Florida Statutes §893.13 penalizes drug dealing as a felony, generally. More specifically, selling, manufacturing, delivering, or possessing with intent to sell, distribute, or manufacture any opioid is a second-degree felony. Accordingly, the person convicted of these offenses faces up to fifteen years incarcerated in the Florida State prison, along with a fine of not more than $10,000.00. Narcotics that fall under the general term of opioids include all forms of opium, heroin, methadone, morphine, fentanyl, and its various forms, codeine, hydrocodone, and oxycodone.
The prosecution could seek enhanced penalties that include minimum-mandatory sentences for the distribution of opioids in prohibited areas. Areas prohibited by statute include 1,000 feet around a school, except between the hours of 12:00 midnight and 6:00 a.m., child care facility, a public park, community center, public housing, college, university, church, or other place designated for worship. Distributing opioids in a school zone is a three-year minimum-mandatory prison sentence; otherwise, the maximum sentence is thirty years in prison for a first-degree felony.

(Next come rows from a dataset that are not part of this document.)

206. (arm)
   dihomo-gamma-linolenoyl-CoA + H2O → pmet_HMR_0406  (cytosol)
   Genes: ACOT7 or ACOT2 or ACOT1

207. (No1)
   8.4175e-07 prot_O00154 [extracellular] + pmet_HMR_0406 [cytosol] → CoA [cytosol] + dihomo-gamma-linolenate [cytosol]
   Genes: ACOT7

208. (No2)
   8.4175e-07 prot_P49753 [extracellular] + pmet_HMR_0406 [cytosol] → CoA [cytosol] + dihomo-gamma-linolenate [cytosol]
   Genes: ACOT2

209. (No3)
   8.4175e-07 prot_Q86TX2 [extracellular] + pmet_HMR_0406 [cytosol] → CoA [cytosol] + dihomo-gamma-linolenate [cytosol]
   Genes: ACOT1

210. (arm)
   arachidonyl-CoA + H2O → pmet_HMR_0410  (cytosol)
   Genes: ACOT7 or ACOT2 or ACOT1

211. (No1)
   8.4175e-07 prot_O00154 [extracellular] + pmet_HMR_0410 [cytosol] → arachidonate [cytosol] + CoA [cytosol]
   Genes: ACOT7

212. (No2)
   8.4175e-07 prot_P49753 [extracellular] + pmet_HMR_0410 [cytosol] → arachidonate [cytosol] + CoA [cytosol]
   Genes: ACOT2

213. (No3)
   8.4175e-07 prot_Q86TX2 [extracellular] + pmet_HMR_0410 [cytosol] → arachidonate [cytosol] + CoA [cytosol]
   Genes: ACOT1

214. (arm)
   (7Z,10Z,13Z,16Z)-docosatetraenoyl-CoA + H2O → pmet_HMR_0414  (cytosol)
   Genes: ACOT7 or ACOT2 or ACOT1

215. (No1)
   8.4175e-07 prot_O00154 [extracellular] + pmet_HMR_0414 [cytosol] → adrenic acid [cytosol] + CoA [cytosol]
   Genes: ACOT7

216. (No2)
   8.4175e-07 prot_P49753 [extracellular] + pmet_HMR_0414 [cytosol] → adrenic acid [cytosol] + CoA [cytosol]
   Genes: ACOT2

217. (No3)
   8.4175e-07 prot_Q86TX2 [extracellular] + pmet_HMR_0414 [cytosol] → adrenic acid [cytosol] + CoA [cytosol]
   Genes: ACOT1

218. (arm)
   (9Z,12Z,15Z,18Z)-tetracosatetraenoyl-CoA + H2O → pmet_HMR_0418  (cytosol)
   Genes: ACOT7 or ACOT2 or ACOT1

219. (No1)
   8.4175e-07 prot_O00154 [extracellular] + pmet_HMR_0418 [cytosol] → (9Z,12Z,15Z,18Z)-TTA [cytosol] + CoA [cytosol]
   Genes: ACOT7

220. (No2)
   8.4175e-07 prot_P49753 [extracellular] + pmet_HMR_0418 [cytosol] → (9Z,12Z,15Z,18Z)-TTA [cytosol] + CoA [cytosol]
   Genes: ACOT2

221. (No3)
   8.4175e-07 prot_Q86TX2 [extracellular] + pmet_HMR_0418 [cytosol] → (9Z,12Z,15Z,18Z)-TTA [cytosol] + CoA [cytosol]
   Genes: ACOT1

222. (arm)
   (6Z,9Z,12Z,15Z,18Z)-tetracosapentaenoyl-CoA + H2O → pmet_HMR_0422  (cytosol)
   Genes: ACOT7 or ACOT2 or ACOT1

223. (No1)
   8.4175e-07 prot_O00154 [extracellular] + pmet_HMR_0422 [cytosol] → (6Z,9Z,12Z,15Z,18Z)-TPA [cytosol] + CoA [cytosol]
   Genes: ACOT7

224. (No2)
   8.4175e-07 prot_P49753 [extracellular] + pmet_HMR_0422 [cytosol] → (6Z,9Z,12Z,15Z,18Z)-TPA [cytosol] + CoA [cytosol]
   Genes: ACOT2

225. (No3)
   8.4175e-07 prot_Q86TX2 [extracellular] + pmet_HMR_0422 [cytosol] → (6Z,9Z,12Z,15Z,18Z)-TPA [cytosol] + CoA [cytosol]
   Genes: ACOT1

Dealing drugs to minors and using minors to deal drugs are also felony offenses. The potential punishment for using a minor in opioid dealing is a 30-year prison sentence for a first-degree felony. An individual can also be charged with a first-degree felony for employing a child as a lookout or help a drug dealer avoid detection. Unlike other components of §893.13, a person convicted of employing a child in drug dealing cannot receive a suspended sentence or split sentence.
Possession of opioids without a prescription or other lawful exception is a third-degree felony. The maximum incarcerated sentence for a third-degree felony in Florida is five years committed to the state’s prison and a fine of no more than $5,000.00. An offender convicted of this charge does not fare a minimum-mandatory prison term and could receive probation instead of incarceration.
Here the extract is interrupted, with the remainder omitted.